Tras la confirmación de la actividad de ZFN, las células transfectadas con ZFN son clonadas en célula individual usando dilución limitativa. Para esto, las células fueron colocadas en placas a una densidad de aproximadamente 0,5 células/pocillo usando una mezcla de medio de clonación libre de suero de CHO al 80%, 20% medio acondicionado y L-glutamina 4 mM. La capacidad de clonación y el crecimiento fueron verificados microscópicamente los días 7 y 14 después de la plantación, respectivamente. Los clones con crecimiento fueron expandidos y el genotipo fue determinado por PCR y secuenciación de ADN.

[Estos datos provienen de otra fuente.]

A KEGG ortholog group

[Pathways]
* Endocrine resistance (map01522)
* Dorso-ventral axis formation (map04320)
* Notch signaling pathway (map04330)
* Thyroid hormone signaling pathway (map04919)
* Human papillomavirus infection (map05165)
* Pathways in cancer (map05200)
* MicroRNAs in cancer (map05206)
* Breast cancer (map05224)

[Diseases]
* Breast cancer (H00031)

The ortholog described above: Notch 4
KEGG ortholog K20996
Symbol: NOTCH4

[Genes in model organisms]
* Homo sapiens (human): NOTCH4
* Mus musculus (house mouse): Notch4
* Rattus norvegicus (rat): Notch4

[References]
* Li L et al. Cloning, characterization, and the complete 56.8-kilobase DNA sequence of the human NOTCH4 gene. Genomics 51:45-58 (1998) PMID:9693032
SEED subsystem: Fructooligosaccharides(FOS) and Raffinose Utilization

Functional roles, each with the reactions it catalyses.

Beta-glucosidase (EC 3.2.1.21)
  rxn00020: H2O + CELB <=> 2 beta-D-Glucose
  rxn00222: H2O + CELB => 2 D-Glucose
  rxn09978: H2O + alpha-Methyl-D-glucoside <=> D-Glucose + Methanol
  rxn09979: H2O + beta-Methylglucoside <=> D-Glucose + Methanol
Multiple sugar ABC transporter, ATP-binding protein
  rxn05147: H2O [inside] + ATP [inside] + D-Glucose [outside] => ADP [inside] + Phosphate [inside] + D-Glucose [inside] + H+ [inside]
  rxn05170: H2O [inside] + ATP [inside] + Maltose [outside] => ADP [inside] + Phosphate [inside] + H+ [inside] + Maltose [inside]
  rxn05173: H2O [inside] + ATP [inside] + L-Arabinose [outside] => ADP [inside] + Phosphate [inside] + H+ [inside] + L-Arabinose [inside]
Multiple sugar ABC transporter, membrane-spanning permease protein MsmF
  rxn05147: H2O [inside] + ATP [inside] + D-Glucose [outside] => ADP [inside] + Phosphate [inside] + D-Glucose [inside] + H+ [inside]
  rxn05170: H2O [inside] + ATP [inside] + Maltose [outside] => ADP [inside] + Phosphate [inside] + H+ [inside] + Maltose [inside]
  rxn05173: H2O [inside] + ATP [inside] + L-Arabinose [outside] => ADP [inside] + Phosphate [inside] + H+ [inside] + L-Arabinose [inside]
Multiple sugar ABC transporter, membrane-spanning permease protein MsmG
  rxn05147: H2O [inside] + ATP [inside] + D-Glucose [outside] => ADP [inside] + Phosphate [inside] + D-Glucose [inside] + H+ [inside]
  rxn05170: H2O [inside] + ATP [inside] + Maltose [outside] => ADP [inside] + Phosphate [inside] + H+ [inside] + Maltose [inside]
  rxn05173: H2O [inside] + ATP [inside] + L-Arabinose [outside] => ADP [inside] + Phosphate [inside] + H+ [inside] + L-Arabinose [inside]
Multiple sugar ABC transporter, substrate-binding protein
  rxn05147: H2O [inside] + ATP [inside] + D-Glucose [outside] => ADP [inside] + Phosphate [inside] + D-Glucose [inside] + H+ [inside]
  rxn05170: H2O [inside] + ATP [inside] + Maltose [outside] => ADP [inside] + Phosphate [inside] + H+ [inside] + Maltose [inside]
  rxn05173: H2O [inside] + ATP [inside] + L-Arabinose [outside] => ADP [inside] + Phosphate [inside] + H+ [inside] + L-Arabinose [inside]
Alpha-galactosidase (EC 3.2.1.22)
  rxn00817: H2O + Melibiose => D-Glucose + Galactose
  rxn00818: H2O + Melitose <=> Sucrose + Galactose
  rxn02596: H2O + Stachyose <=> Galactose + Melitose
  rxn03838: H2O + Manninotriose <=> Galactose + Melibiose
Sucrose phosphorylase (EC 2.4.1.7)
  rxn00577: Phosphate + Sucrose <=> D-Fructose + Glucose-1-phosphate
Sucrose-6-phosphate hydrolase (EC 3.2.1.B3)
  rxn01737: H2O + Melitose => D-Fructose + Melibiose
  rxn02760: H2O + 6-Phosphosucrose => D-glucose-6-phosphate + D-Fructose
Lactose permease
  rxn10169: H+ [outside] + LACT [outside] <=> H+ [inside] + LACT [inside]

Class: Carbohydrates > Di- and oligosaccharides
# consortin
KEGG ortholog K17581
Symbol: CNST

Functional classification
- KEGG Orthology (KO) > Brite Hierarchies > Protein families: metabolism > Protein phosphatases and associated proteins
- Protein phosphatases and associated proteins > Protein serine/threonine phosphatases > Phosphoprotein phosphatases (PPPs) > Protein phosphatase-1 > PP1-interacting proteins (PIPs)

Genes in model organisms
- Homo sapiens (human): CNST
- Mus musculus (house mouse): Cnst
- Rattus norvegicus (rat): Cnst
- Danio rerio (zebrafish): cnstb, cnsta

References
- del Castillo FJ et al. Consortin, a trans-Golgi network cargo receptor for the plasma membrane targeting and recycling of connexins. Hum Mol Genet 19:262-75 (2010) PMID:19864490
- pinoresinol diglucoside inhibits the reaction [the compound results in decreased expression of RUNX2A mRNA] (PMID 38442791)
- the compound inhibits the reaction [RX3 gene mutant form affects the expression of RUVBL1 mRNA] (PMID 27941970)
- the compound inhibits the reaction [RX3 gene mutant form affects the expression of RWDD1 mRNA] (PMID 27941970)
- the compound inhibits the reaction [RX3 gene mutant form affects the expression of RXRAB mRNA] (PMID 27941970)
- the compound inhibits the reaction [RX3 gene mutant form affects the expression of RXRBB mRNA] (PMID 27941970)
- the compound inhibits the reaction [RX3 gene mutant form affects the expression of RYR1B mRNA] (PMID 27941970)
- the compound inhibits the reaction [RX3 gene mutant form affects the expression of S100A10B mRNA] (PMID 27941970)
- the compound inhibits the reaction [RX3 gene mutant form affects the expression of S100A11 mRNA] (PMID 27941970)
- the compound inhibits the reaction [RX3 gene mutant form affects the expression of S100B mRNA] (PMID 27941970)
- the compound inhibits the reaction [RX3 gene mutant form affects the expression of S100V2 mRNA] (PMID 27941970)
- the compound inhibits the reaction [RX3 gene mutant form affects the expression of SAMD4A mRNA] (PMID 27941970)
- the compound inhibits the reaction [RX3 gene mutant form affects the expression of SAMM50 mRNA] (PMID 27941970)
- the compound inhibits the reaction [RX3 gene mutant form affects the expression of SAMSN1A mRNA] (PMID 27941970)
- the compound inhibits the reaction [RX3 gene mutant form affects the expression of SAMSN1B mRNA] (PMID 27941970)
- the compound inhibits the reaction [RX3 gene mutant form affects the expression of SAP30BP mRNA] (PMID 27941970)
- the compound inhibits the reaction [RX3 gene mutant form affects the expression of SATB1A mRNA] (PMID 27941970)
- the compound inhibits the reaction [RX3 gene mutant form affects the expression of SCAMP2L mRNA] (PMID 27941970)
- the compound inhibits the reaction [RX3 gene mutant form affects the expression of SCAPER mRNA] (PMID 27941970)
- the compound inhibits the reaction [RX3 gene mutant form affects the expression of SCDB mRNA] (PMID 27941970)
- the compound inhibits the reaction [RX3 gene mutant form affects the expression of SCEL mRNA] (PMID 27941970)
- the compound inhibits the reaction [RX3 gene mutant form affects the expression of SCHIP1 mRNA] (PMID 27941970)
- the compound inhibits the reaction [RX3 gene mutant form affects the expression of SCINLB mRNA] (PMID 27941970)
- the compound inhibits the reaction [RX3 gene mutant form affects the expression of SCLY mRNA] (PMID 27941970)
- the compound inhibits the reaction [RX3 gene mutant form affects the expression of SCML2 mRNA] (PMID 27941970)
- the compound inhibits the reaction [RX3 gene mutant form affects the expression of SCN8AB mRNA] (PMID 27941970)
- the compound inhibits the reaction [RX3 gene mutant form affects the expression of SCO2 mRNA] (PMID 27941970)
- the compound inhibits the reaction [RX3 gene mutant form affects the expression of SCRN2 mRNA] (PMID 27941970)
- the compound inhibits the reaction [RX3 gene mutant form affects the expression of SCYL1 mRNA] (PMID 27941970)
- the compound inhibits the reaction [RX3 gene mutant form affects the expression of SCYL3 mRNA] (PMID 27941970)
- the compound inhibits the reaction [RX3 gene mutant form affects the expression of SDAD1 mRNA] (PMID 27941970)
- the compound inhibits the reaction [RX3 gene mutant form affects the expression of SDHA mRNA] (PMID 27941970)
- the compound inhibits the reaction [RX3 gene mutant form affects the expression of SDHC mRNA] (PMID 27941970)
- the compound inhibits the reaction [RX3 gene mutant form affects the expression of SDK1A mRNA] (PMID 27941970)
- the compound inhibits the reaction [RX3 gene mutant form affects the expression of SDK2B mRNA] (PMID 27941970)
- the compound inhibits the reaction [RX3 gene mutant form affects the expression of SEL1L mRNA] (PMID 27941970)
- the compound inhibits the reaction [RX3 gene mutant form affects the expression of SELENBP1 mRNA] (PMID 27941970)
- the compound inhibits the reaction [RX3 gene mutant form affects the expression of SELENOP mRNA] (PMID 27941970)
- the compound inhibits the reaction [RX3 gene mutant form affects the expression of SELENOS mRNA] (PMID 27941970)
- the compound inhibits the reaction [RX3 gene mutant form affects the expression of SELENOT1B mRNA] (PMID 27941970)
- the compound inhibits the reaction [RX3 gene mutant form affects the expression of SELENOW2B mRNA] (PMID 27941970)
- the compound inhibits the reaction [RX3 gene mutant form affects the expression of SEMA3AA mRNA] (PMID 27941970)
- the compound inhibits the reaction [RX3 gene mutant form affects the expression of SENP3A mRNA] (PMID 27941970)
- the compound inhibits the reaction [RX3 gene mutant form affects the expression of SEPH mRNA] (PMID 27941970)
- the compound inhibits the reaction [RX3 gene mutant form affects the expression of SEPHS2 mRNA] (PMID 27941970)
- the compound inhibits the reaction [RX3 gene mutant form affects the expression of SEPTIN12 mRNA] (PMID 27941970)
- the compound inhibits the reaction [RX3 gene mutant form affects the expression of SERBP1A mRNA] (PMID 27941970)
- the compound inhibits the reaction [RX3 gene mutant form affects the expression of SERINC2L mRNA] (PMID 27941970)
- the compound inhibits the reaction [RX3 gene mutant form affects the expression of SERP1 mRNA] (PMID 27941970)
- the compound inhibits the reaction [RX3 gene mutant form affects the expression of SERPINA10A mRNA] (PMID 27941970)
- the compound inhibits the reaction [RX3 gene mutant form affects the expression of SERPINA1 mRNA] (PMID 27941970)
- the compound inhibits the reaction [RX3 gene mutant form affects the expression of SERPINB14 mRNA] (PMID 27941970)
- the compound inhibits the reaction [RX3 gene mutant form affects the expression of SERPINF1 mRNA] (PMID 27941970)
- the compound inhibits the reaction [RX3 gene mutant form affects the expression of SERPINH1A mRNA] (PMID 27941970)
- the compound inhibits the reaction [RX3 gene mutant form affects the expression of SETD3 mRNA] (PMID 27941970)
- the compound inhibits the reaction [RX3 gene mutant form affects the expression of SETDB2 mRNA] (PMID 27941970)
- the compound inhibits the reaction [RX3 gene mutant form affects the expression of SGCD mRNA] (PMID 27941970)
- the compound inhibits the reaction [RX3 gene mutant form affects the expression of SGK1 mRNA] (PMID 27941970)
- the compound inhibits the reaction [RX3 gene mutant form affects the expression of SGMS1 mRNA] (PMID 27941970)
- the compound inhibits the reaction [RX3 gene mutant form affects the expression of SGPP2 mRNA] (PMID 27941970)
- the compound inhibits the reaction [RX3 gene mutant form affects the expression of SGSM1B mRNA] (PMID 27941970)
- the compound inhibits the reaction [RX3 gene mutant form affects the expression of SGTA mRNA] (PMID 27941970)
- the compound inhibits the reaction [RX3 gene mutant form affects the expression of SGTB mRNA] (PMID 27941970)
- the compound inhibits the reaction [RX3 gene mutant form affects the expression of SH2B1 mRNA] (PMID 27941970)
- the compound inhibits the reaction [RX3 gene mutant form affects the expression of SH2D3CA mRNA] (PMID 27941970)
- the compound inhibits the reaction [RX3 gene mutant form affects the expression of SH2D4A mRNA] (PMID 27941970)
- the compound inhibits the reaction [RX3 gene mutant form affects the expression of SH3BP5A mRNA] (PMID 27941970)
- the compound inhibits the reaction [RX3 gene mutant form affects the expression of SH3BP5LB mRNA] (PMID 27941970)
- the compound inhibits the reaction [RX3 gene mutant form affects the expression of SH3GL1B mRNA] (PMID 27941970)
- the compound inhibits the reaction [RX3 gene mutant form affects the expression of SH3GLB2A mRNA] (PMID 27941970)
- the compound inhibits the reaction [RX3 gene mutant form affects the expression of SH3KBP1 mRNA] (PMID 27941970)
- the compound inhibits the reaction [RX3 gene mutant form affects the expression of SH3TC2 mRNA] (PMID 27941970)
- the compound inhibits the reaction [RX3 gene mutant form affects the expression of SHHA mRNA] (PMID 27941970)
- the compound inhibits the reaction [RX3 gene mutant form affects the expression of SHMT1 mRNA] (PMID 27941970)
- the compound inhibits the reaction [RX3 gene mutant form affects the expression of SHMT2 mRNA] (PMID 27941970)
- the compound inhibits the reaction [RX3 gene mutant form affects the expression of SHOX mRNA] (PMID 27941970)
- the compound inhibits the reaction [RX3 gene mutant form affects the expression of SHPRH mRNA] (PMID 27941970)
- the compound inhibits the reaction [RX3 gene mutant form affects the expression of SHROOM4 mRNA] (PMID 27941970)
- the compound inhibits the reaction [RX3 gene mutant form affects the expression of SIDT2 mRNA] (PMID 27941970)
- the compound inhibits the reaction [RX3 gene mutant form affects the expression of SIGMAR1 mRNA] (PMID 27941970)
- the compound inhibits the reaction [RX3 gene mutant form affects the expression of SIK2B mRNA] (PMID 27941970)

Línea celular KO de Mgat1. Mgat1 añade GlnNac a la estructura de glicano Man5GlcNAc2 N-ligado como parte de la síntesis compleja de N-glicano. Un par de ZFN fue diseñado para localizar 5'-TTCCTGGACCACTTCCCAcccggt-GGCCGGCAGGATGG-3' (SEC ID NÚM.: 9; los sitios de unión a ZFN en el caso superior y el sitio de escisión en el caso inferior) en el gen MgatIMgatl de CHO. La línea celular progenitora es CHOK1 (GS -/-) (Sigma Aldrich) en la que la glutamato sintetasa es bloqueada. Esta línea celular progenitora produce estructuras N- y O-glicano de tipo salvaje. Las líneas celulares de CHOK1 (GS -/-) son transfectadas con ADN Mgat1 Mgatl de ZFN esencialmente como es detallado con anterioridad. Un ensayo de Cel-1 confirma la presencia de dos fragmentos de escisión, 220 y 197 pb, en ambos días 3 y 10 después de la transfección, indicando actividad de ZFN. Los clones de células individuales son identificados con eliminaciones que oscilan de 2 pb a 55 pb en un alelo (un segundo alelo no fue detectado). Esta línea celular produce estructuras N-ligadas truncadas que terminan con cinco residuos de manosa (es decir, glicoformas Man5NeuAc2) y estructuras de O glicano de tipo salvaje.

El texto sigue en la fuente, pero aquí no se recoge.